Понедельник июля 25-го. Все утро безветрие. После полудня поднялся восточный ветер и с силой дул всю ночь. Видели в отдалении остров Уайт.
Вторник июля 26-го. Весь день встречный ветер. Вечером опять видели остров Уайт.
Среда июля 27-го. Нынче утром, чтобы укрыться от сильного западного ветра, повернули к берегу. В полдень взяли на борт лоцмана с рыболовной шхуны, и он привел наш корабль в Спитхед, а это уже почти Портсмут. Капитан, мистер Дэнхем и я сошли на берег, и, пока мы там находились, я сделал кое-какие наблюдения.
Портсмутская гавань очень хороша. Вход в нее так узок, что от одного форта до другого можно добросить камень; а между тем глубина там около десяти сажен и поместиться там может до пятисот, если не до тысячи кораблей. Город сильно укреплен: окружен широким рвом и высокой стеной с двумя воротами, к которым ведут подъемные мосты, не говоря уже о фортах, батареях тяжелых пушек и прочих застенных укреплениях, коих названия мне неизвестны, и видел я их так недолго, что описать не сумею. В военное время в городе размещается десять тысяч человек гарнизона, теперь же в нем расквартирована всего сотня инвалидов. Хотя в настоящее время много английских кораблей находится в плавании[3], я все же насчитал их в гавани больше тридцати второго, третьего и четвертого класса. Они стояли без оснастки, но так, что оснастить их при необходимости было бы легко: ибо мачты и снасти хранились на складах поблизости, перемеченные и перенумерованные. В Королевских доках и верфях занято великое множество матросов, которые и в мирное время непрерывно строят и ремонтируют военные корабли для королевской службы.
Госпорт расположен напротив Портсмута, по величине этот город не уступает ему, а может быть, и превосходит его, но если не считать форта при входе в гавань и небольшого укрепления в начале главной улицы, защищен только земляною стеной и сухим рвом футов десяти в глубину и в ширину.

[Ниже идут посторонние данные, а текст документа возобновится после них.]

- Acyl-[acyl-carrier protein] + Malonyl-[acyl-carrier protein] <=> 3-Oxoacyl-[acyl-carrier protein] + CO2 + Acyl-carrier protein (R02768, EC 2.3.1.179, 2.3.1.41). Catalysed by 3-oxoacyl-[acyl-carrier-protein] synthase I: ASU1_01055, ASU1_09670, ASU1_09735; 3-oxoacyl-[acyl-carrier-protein] synthase II: ASU1_09685.

## Other genes on the map
- ASU1_09380: F0F1 ATP synthase subunit A [K02108]
- ASU1_09390: F0F1 ATP synthase subunit B [K02109]
- ASU1_09385: F0F1 ATP synthase subunit C [K02110]
- ASU1_09400: F0F1 ATP synthase subunit alpha [K02111; EC 7.1.2.2, 7.2.2.1]
- ASU1_09410: F0F1 ATP synthase subunit beta [K02112; EC 7.1.2.2, 7.2.2.1]
- ASU1_09395: F0F1 ATP synthase subunit delta [K02113]
- atpC (ASU1_09415): F0F1 ATP synthase subunit epsilon [K02114]
- ASU1_09405: F0F1 ATP synthase subunit gamma [K02115]
- nagB (ASU1_09890): glucosamine-6-phosphate deaminase [K02564; EC 3.5.99.6]
- ASU1_10410: ADP-heptose:LPS heptosyl transferase I [K02841; EC 2.4.99.23]
- ASU1_10405: ADP-heptose:LPS heptosyltransferase II [K02843; EC 2.4.99.24]
- ASU1_08445: cytochrome c-type protein [K03532]
- torD (ASU1_08455): chaperone protein TorD [K03533]
- ASU1_07205: penicillin-binding protein 3 [K03587; EC 3.4.16.4]
- ASU1_04215: monofunctional biosynthetic peptidoglycan transglycosylase [K03814; EC 2.4.99.28]
- ASU1_00475: NADH dehydrogenase [K03885; EC 1.6.5.9]
- ASU1_08320: penicillin-binding protein 1B [K05365; EC 2.4.99.28, 3.4.16.4]
- ASU1_06205: penicillin-binding protein 1A [K05366; EC 2.4.99.28, 3.4.16.4]
- ASU1_09245: penicillin-binding protein 2 [K05515; EC 3.4.16.4]
- ASU1_09230: D-alanyl-D-alanine carboxypeptidase [K07258; EC 3.4.16.4]
- ASU1_01915: D-alanyl-D-alanine carboxypeptidase/endopeptidase [K07259; EC 3.4.16.4, 3.4.21.-]
- ASU1_03345: cytochrome c-type protein TorY [K07821]

Name of this pathway: Metabolic pathways - Actinobacillus suis ATCC 33415
KEGG pathway ass01100

## Modules complete in this genome
- Valine/isoleucine biosynthesis, pyruvate => valine / 2-oxobutanoate => isoleucine (M00019)
- Serine biosynthesis, glycerate-3P => serine (M00020)
- Cysteine biosynthesis, serine => cysteine (M00021)
- Shikimate pathway, phosphoenolpyruvate + erythrose-4P => chorismate (M00022)
- Tryptophan biosynthesis, chorismate => tryptophan (M00023)
- Tetrahydrofolate biosynthesis, GTP => THF (M00126)
- Fumarate reductase, prokaryotes (M00150)
- Histidine biosynthesis, PRPP => histidine (M00026)
- Ornithine biosynthesis, glutamate => ornithine (M00028)
- De novo purine biosynthesis, PRPP + glutamine => IMP (M00048)
- Adenine ribonucleotide biosynthesis, IMP => ADP,ATP (M00049)
- Guanine ribonucleotide biosynthesis, IMP => GDP,GTP (M00050)
- Pyrimidine ribonucleotide biosynthesis, UMP => UDP/UTP,CDP/CTP (M00052)
- Deoxyribonucleotide biosynthesis, ADP/GDP/CDP/UDP => dATP/dGTP/dCTP/dUTP (M00053)
- beta-Oxidation, acyl-CoA synthesis (M00086)
- KDO2-lipid A biosynthesis, Raetz pathway, LpxL-LpxM type (M00060)
- CMP-KDO biosynthesis, ribulose-5P => CMP-KDO (M00063)
- ADP-LDmanHep biosynthesis, sedoheptulose-7P => ADP-LDmanHep (M00064)
- C1-unit interconversion, prokaryotes (M00140)
- Citrate cycle, second carbon oxidation, 2-oxoglutarate => oxaloacetate (M00011)
- Glycolysis, core module involving three-carbon compounds (M00002)
- Gluconeogenesis, oxaloacetate => fructose-6P (M00003)
- Pentose phosphate pathway (Pentose phosphate cycle) (M00004)
- PRPP biosynthesis, ribose-5P => PRPP (M00005)
- Pentose phosphate pathway, oxidative phase, glucose-6P => ribulose-5P (M00006)
- Menaquinone biosynthesis, chorismate (+ polyprenyl-PP) => menaquinol (M00116)
- Ubiquinone biosynthesis, prokaryotes, chorismate (+ polyprenyl-PP) => ubiquinol (M00117)
- Pentose phosphate pathway, non-oxidative phase, fructose-6P => ribose-5P (M00007)
- Proline biosynthesis, glutamate => proline (M00015)
- Lysine biosynthesis, succinyl-DAP pathway, aspartate => lysine (M00016)
- Methionine biosynthesis, aspartate => homoserine => methionine (M00017)
- Threonine biosynthesis, aspartate => homoserine => threonine (M00018)
- Coenzyme A biosynthesis, pantothenate => CoA (M00120)
- Heme biosynthesis, plants and bacteria, glutamate => heme (M00121)
- Biotin biosynthesis, pimeloyl-ACP/CoA => biotin (M00123)
- Ascorbate degradation, ascorbate => D-xylulose-5P (M00550)
- Galactose degradation, Leloir pathway, galactose => alpha-D-glucose-1P (M00632)
- UDP-Gal biosynthesis, Gal => UDP-Gal (M00554)
- Isoleucine biosynthesis, threonine => 2-oxobutanoate => isoleucine (M00570)
- Pimeloyl-ACP biosynthesis, BioC-BioH pathway, malonyl-ACP => pimeloyl-ACP (M00572)
- F-type ATPase, prokaryotes and chloroplasts (M00157)
- Phosphate acetyltransferase-acetate kinase pathway, acetyl-CoA => acetate (M00579)
- Leucine biosynthesis, 2-oxoisovalerate => 2-oxoisocaproate (M00432)
- Fatty acid biosynthesis, initiation (M00082)
- Fatty acid biosynthesis, elongation (M00083)
- CAM (Crassulacean acid metabolism), dark (M00168)
- Pyruvate oxidation, pyruvate => acetyl-CoA (M00307)
- Phosphatidylethanolamine (PE) biosynthesis, PA => PS => PE (M00093)
- Arginine biosynthesis, ornithine => arginine (M00844)
- Siroheme biosynthesis, glutamyl-tRNA => siroheme (M00846)
- Glycogen biosynthesis, glucose-1P => glycogen/starch (M00854)
- Lipoic acid biosynthesis, plants and bacteria, octanoyl-ACP => dihydrolipoyl-E2/H (M00881)
- Molybdenum cofactor biosynthesis, GTP => molybdenum cofactor (M00880)
- Pyrimidine deoxyribonucleotide biosynthesis, UDP => dTTP (M00938)
- CMP-Neu5Ac biosynthesis, bacteria, UDP-GlcNAc => CMP-Neu5Ac (M00922)
- Proline degradation, proline => glutamate (M00970)
- UDP-GlcNAc biosynthesis, prokaryotes, Fru-6P => UDP-GlcNAc (M00909)
- Pyridoxal phosphate biosynthesis, R5P + glyceraldehyde-3P + glutamine => pyridoxal-P (M00916)
- Thiamine salvage pathway, HMP/HET => TMP (M00899)
- UDP-MurNAc biosynthesis, Fru-6P => UDP-MurNAc (M00995)
- PreQ1 biosynthesis, GTP => 7-Aminomethyl-7-deazaguanine (M00988)
- UDP-ManNAcA biosynthesis, UDP-GlcNAc => UDP-ManNAcA (M01014)
- UDP-Galf biosynthesis, UDP-Glc => UDP-Galf (M01004)
- dTDP-D-Fuc4NAc biosynthesis, Glc-1P => dTDP-D-Fuc4NAc (M01025)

В Портсмуте в мирное время почти нет торговли, там заняты главным образом постройкой военного флота. Корабли обычно бросают якорь в Спитхеде, это прекрасный рейд. Портсмутские жители рассказывают удивительные истории про жестокость некоего Гибсона, который во времена королевы Анны был там губернатором, и вам покажут отвратительный каземат у городских ворот, который они называют «Яма Джонни Гибсона», куда он сажал солдат за ничтожные провинности и держал так долго, что они только что не умирали с голоду. Хорошо известно, что без строгой дисциплины управлять разнузданной солдатней невозможно. Я готов признать, что, если командир чувствует себя неспособным завоевать любовь своих подчиненных он должен тем или иным способом внушить им страх, ибо то или другое (или то и другое) совершенно необходимо; однако Александр и Цезарь, сии прославленные полководцы, добивались более верной службы и совершали более выдающиеся подвиги благодаря любви своих солдат, нежели то было бы возможно, если бы эти солдаты, вместо того чтобы любить их и уважать, ненавидели их и боялись.